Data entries
HalomonasModelFBC (EnuhBlaise/Halomonas-elongata-Genome-Scale-Model): Folate Metabolism
Organism: Halomonas
13 reactions and 22 genes.
The model file names no subsystems; reactions are grouped by the subsystem or pathway that their identifiers have in BiGG, VMH, KEGG or MetaCyc.

- 2-Amino-4-hydroxy-6-(erythro-1,2,3-trihydroxypropyl)dihydropteridine triphosphate + 3 H2O -> Dihydroneopterin + 2 H+ + 3 Phosphate in the cytosol. Alkaline phosphatase  Dihydroneopterin (EC 3.1.3.1), encoded by fig_2745_489_peg_80.
- NADPH + Folate -> 7,8-Dihydrofolate + NADP+ in the cytosol. Folate reductase (EC 1.5.1.3), encoded by fig_2745_489_peg_3011.
- Glycolaldehyde + H2O + NAD+ -> Glycolate + 2 H+ + NADH in the cytosol. Glycolaldehyde dehydrogenase (EC 1.2.1.21), encoded by fig_2745_489_peg_2370 or fig_2745_489_peg_836 or fig_2745_489_peg_923.
- ATP + 2 Amino 4 hydroxy 6 hydroxymethyl 7 8 dihydropteridine -> AMP + H+ + 2 Amino 4 hydroxy 6 hydroxymethyl 7 8 dihydropteridine diphosphate C7H8N5O8P2 in the cytosol. 2-amino-4-hydroxy-6-hydroxymethyldihydropteridine diphosphokinase, encoded by fig_2745_489_peg_3229 or fig_2745_489_peg_989.
- 4-Aminobenzoate + 2 Amino 4 hydroxy 6 hydroxymethyl 7 8 dihydropteridine diphosphate C7H8N5O8P2 -> Dihydropteroate + Diphosphate in the cytosol. Dihydropteroate synthase (EC 2.5.1.15), encoded by fig_2745_489_peg_973.
- 5-Formyltetrahydrofolate + H+ -> H2O + 5,10-Methenyltetrahydrofolate in the cytosol. Aminomethyltransferase (EC 2.1.2.10), encoded by fig_2745_489_peg_2516.
- H2O + 5,10-Methenyltetrahydrofolate <-> 10-Formyltetrahydrofolate + H+ in the cytosol. Methenyltetrahydrofolate cyclohydrolase (EC 3.5.4.9), encoded by fig_2745_489_peg_1700 or fig_2745_489_peg_2172.
- 10-Formyltetrahydrofolate + H2O -> Formate + H+ + 5,6,7,8-Tetrahydrofolate in the cytosol. Formyltetrahydrofolate deformylase (EC 3.5.1.10), encoded by fig_2745_489_peg_2250 or fig_2745_489_peg_2781.
- ATP + Formate + 5,6,7,8-Tetrahydrofolate -> 10-Formyltetrahydrofolate + ADP + Phosphate in the cytosol. Formate-tetrahydrofolate ligase (EC 6.3.4.3), encoded by fig_2745_489_peg_2172.
- Glycine + NAD+ + 5,6,7,8-Tetrahydrofolate -> CO2 + 5,10-Methylenetetrahydrofolate + NADH + Ammonium in the cytosol. Glycine Cleavage System (EC 2.1.2.10), encoded by fig_2745_489_peg_3322 or fig_2745_489_peg_3798 or (fig_2745_489_peg_1308 and fig_2745_489_peg_3798 and fig_2745_489_peg_3799) or (fig_2745_489_peg_1308 and fig_2745_489_peg_3798 and fig_2745_489_peg_3801) or (fig_2745_489_peg_3322 and fig_2745_489_peg_3798 and fig_2745_489_peg_3799) or (fig_2745_489_peg_1476 and fig_2745_489_peg_3322 and fig_2745_489_peg_3798 and fig_2745_489_peg_3799).
- 5,10-Methylenetetrahydrofolate + NADP+ <-> 5,10-Methenyltetrahydrofolate + NADPH in the cytosol. Methylenetetrahydrofolate dehydrogenase (NADP) (EC 1.5.1.5), encoded by fig_2745_489_peg_1700.
- H2O + 5,10-Methenyltetrahydrofolate -> 5-Formyltetrahydrofolate + H+ in the cytosol. Tetrahydrofolate aminomethyltransferase (EC 2.1.2.10), encoded by fig_2745_489_peg_727.
- 2 H+ + 5,10-Methylenetetrahydrofolate + NADPH -> 5-Methyltetrahydrofolate + NADP+ in the cytosol. 5 10 methylenetetrahydrofolatereductase  NADPH (EC 1.5.1.20), encoded by fig_2745_489_peg_1691 or fig_2745_489_peg_3722.

Genes: fig_2745_489_peg_80, fig_2745_489_peg_973, fig_2745_489_peg_3011, fig_2745_489_peg_2516, fig_2745_489_peg_2250, fig_2745_489_peg_2781, fig_2745_489_peg_2172, fig_2745_489_peg_2370, fig_2745_489_peg_836, fig_2745_489_peg_923, fig_2745_489_peg_3322, fig_2745_489_peg_3798, fig_2745_489_peg_1308, fig_2745_489_peg_3799, fig_2745_489_peg_3801, fig_2745_489_peg_1476, fig_2745_489_peg_3229, fig_2745_489_peg_989, fig_2745_489_peg_1700, fig_2745_489_peg_1691, fig_2745_489_peg_3722, fig_2745_489_peg_727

■ **WHAT THIS TASK INVOLVES**
Restate word for word only the lines above from the line containing "- ATP + 2 Amino" to the line containing "- 5-Formyltetrahydrofolate +", both of them included.

■ **RESPONSE BELOW**
- ATP + 2 Amino 4 hydroxy 6 hydroxymethyl 7 8 dihydropteridine -> AMP + H+ + 2 Amino 4 hydroxy 6 hydroxymethyl 7 8 dihydropteridine diphosphate C7H8N5O8P2 in the cytosol. 2-amino-4-hydroxy-6-hydroxymethyldihydropteridine diphosphokinase, encoded by fig_2745_489_peg_3229 or fig_2745_489_peg_989.
- 4-Aminobenzoate + 2 Amino 4 hydroxy 6 hydroxymethyl 7 8 dihydropteridine diphosphate C7H8N5O8P2 -> Dihydropteroate + Diphosphate in the cytosol. Dihydropteroate synthase (EC 2.5.1.15), encoded by fig_2745_489_peg_973.
- 5-Formyltetrahydrofolate + H+ -> H2O + 5,10-Methenyltetrahydrofolate in the cytosol. Aminomethyltransferase (EC 2.1.2.10), encoded by fig_2745_489_peg_2516.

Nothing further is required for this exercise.